The concept of additive mixtures of chromatic luminous sources may be the most basic operating principle enabling the development of full-color electronic displays. In principle, the simplest form of additivity is obtained by direct superposition of three differently colored beams of light or colored images. However, two other characteristics of the HVS offer enormous flexibility in devising techniques for synthesizing color.

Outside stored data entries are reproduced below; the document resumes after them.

Gut microbiome atlas model msp_2211: Pyrimidine metabolism
Organism: unclassified Ruminococcus (metagenomic species pangenome msp_2211)
26 reactions.
The model file names no subsystems; reactions are grouped by the subsystem or pathway that their identifiers have in BiGG, VMH, KEGG or MetaCyc.

- ATP + CMP <-> ADP + CDP in the cytosol. ATP:CMP phosphotransferase (EC 2.7.4.14), no gene assigned.
- ATP + Cytidine -> ADP + CMP in the cytosol. ATP:cytidine 5'-phosphotransferase (EC 2.7.1.48), no gene assigned.
- UTP + Cytidine -> UDP + CMP in the cytosol. UTP:cytidine 5'-phosphotransferase (EC 2.7.1.48), no gene assigned.
- GTP + Cytidine -> GDP + CMP in the cytosol. GTP:cytidine 5'-phosphotransferase (EC 2.7.1.48), no gene assigned.
- ATP + NH3 + UTP <-> ADP + Phosphate + CTP + 2 H+ in the cytosol. UTP:ammonia ligase(ADP-forming) (EC 6.3.4.2), no gene assigned.
- H2O + ATP + L-Glutamine + UTP -> ADP + Phosphate + L-Glutamate + CTP + 2 H+ in the cytosol. UTP:ammonia ligase(ADP-forming) (EC 6.3.4.2), no gene assigned.
- H2O + 2 ATP + L-Glutamine + H2CO3 -> 2 ADP + Phosphate + L-Glutamate + H+ + Carbamoylphosphate in the cytosol. Carbon-dioxide:L-glutamine amido-ligase (ADP-forming, (EC 6.3.5.5), no gene assigned.
- ITP + Cytidine -> CMP + IDP in the cytosol. ITP:cytidine 5'-phosphotransferase (EC 2.7.1.48), no gene assigned.
- ATP + Uridine -> ADP + UMP in the cytosol. ATP:uridine 5'-phosphotransferase (EC 2.7.1.48), no gene assigned.
- ATP + UMP <-> ADP + UDP in the cytosol. ATP:nucleoside-phosphate phosphotransferase (EC 2.7.4.4, 2.7.4.14, 2.7.4.22, 2.7.4.-), no gene assigned.
- H+ + Orotidylic acid <-> CO2 + UMP in the cytosol. Orotidine-5'-phosphate carboxy-lyase (EC 4.1.1.23), no gene assigned.
- UTP + Uridine -> UDP + UMP in the cytosol. UTP:uridine 5'-phosphotransferase (EC 2.7.1.48), no gene assigned.
- GTP + Uridine -> GDP + UMP in the cytosol. GTP:uridine 5'-phosphotransferase (EC 2.7.1.48), no gene assigned.
- ITP + Uridine -> IDP + UMP in the cytosol. ITP:uridine 5'-phosphotransferase (EC 2.7.1.48), no gene assigned.
- NADH + H+ + Orotate -> NAD + S-Dihydroorotate in the cytosol. (S)-Dihydroorotate:(acceptor) oxidoreductase (EC 1.3.1.14, 1.3.99.11, 1.3.3.2), no gene assigned.
- H2O + S-Dihydroorotate <-> H+ + N-Carbamoyl-L-aspartate in the cytosol. (S)-Dihydroorotate amidohydrolase (EC 3.5.2.3), no gene assigned.
- PRPP + Orotate -> PPi + Orotidylic acid in the cytosol. Orotidine-5'-phosphate:pyrophosphate phosphoribosyltransferase (EC 2.4.2.10), no gene assigned.
- Phosphate + H+ + Uridine <-> Uracil + Ribose 1-phosphate in the cytosol. Uridine:orthophosphate ribosyltransferase (EC 2.4.2.2, 2.4.2.3), no gene assigned.
- Phosphate + H+ + Deoxyuridine <-> Uracil + deoxyribose-1-phosphate in the cytosol. deoxyuridine:orthophosphate 2-deoxy-D-ribosyltransferase (EC 2.4.2.1, 2.4.2.4, 2.4.2.23, 2.4.2.2), no gene assigned.
- dGTP + Uridine -> UMP + dGDP in the cytosol. dGTP:uridine 5'-phosphotransferase (EC 2.7.1.48), no gene assigned.
- dGTP + Cytidine -> CMP + dGDP in the cytosol. dGTP:cytidine 5'-phosphotransferase (EC 2.7.1.48), no gene assigned.
- ATP + dTMP <-> ADP + dTDP in the cytosol. ATP:dTMP phosphotransferase (EC 2.7.4.12, 2.7.4.9), no gene assigned.
- ATP + Deoxyuridine -> ADP + dUMP in the cytosol. ATP:deoxyuridine 5'-phosphotransferase (EC 2.7.1.21), no gene assigned.
- UTP + trdrd -> H2O + dUTP + trdox in the cytosol. Ribonucleotide reductase: UTP (EC 1.17.4.2), no gene assigned.
- Uridine + dUTP -> UMP + dUDP in the cytosol. dUTP:uridine 5'-phosphotransferase (EC 2.7.1.48), no gene assigned.
- dUTP + Cytidine -> CMP + dUDP in the cytosol. dUTP:cytidine 5'-phosphotransferase (EC 2.7.1.48), no gene assigned.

Since the HVS is quite limited in both the spatial and temporal resolution of visual input, spatial or temporal patterns composed of three appropriately selected primary colors are sufficient for producing the full range of colors when the spatial or temporal frequencies of the patterns exceed the respective resolution limits. Spatial resolution of the HVS is basically limited by the optics of the eye and the fineness of the retinal mosaic of cone-receptor elements, while temporal resolution is limited by the finite temporal bandwidth of the retinal photoreceptors and other neuronal elements. These limits in spatial and temporal resolution, or, more precisely, the fact that integration occurs beyond these limits, permit the phenomena of spatial- and temporal-additive color synthesis to occur. Figure 2 shows the limitations of HVS resolution in the spatial domain.2 Note that the luminance channel supports the highest spatial resolution while the two color channels are much more limited in their ability to resolve spatial detail. In particular, the resolution of the blue–yellow channel is severely limited and reveals that only relatively coarse spatial patterns can be resolved by the short-wavelength visual mechanism. Similar differences in visual-channel resolution have been found in the temporal domain.3

Conventional Approaches

Several approaches to color synthesis have traditionally been employed for electronic displays. The most successful of these conform to the principles of additive color mixture and include optical superposition, spatial synthesis, and temporal synthesis.1 Direct optical superposition of three primary-color images is commonly used in projection-display systems. However, while optical superposition is an effective method of color synthesis for projection systems, it is not readily amenable to most direct-view color-display technologies.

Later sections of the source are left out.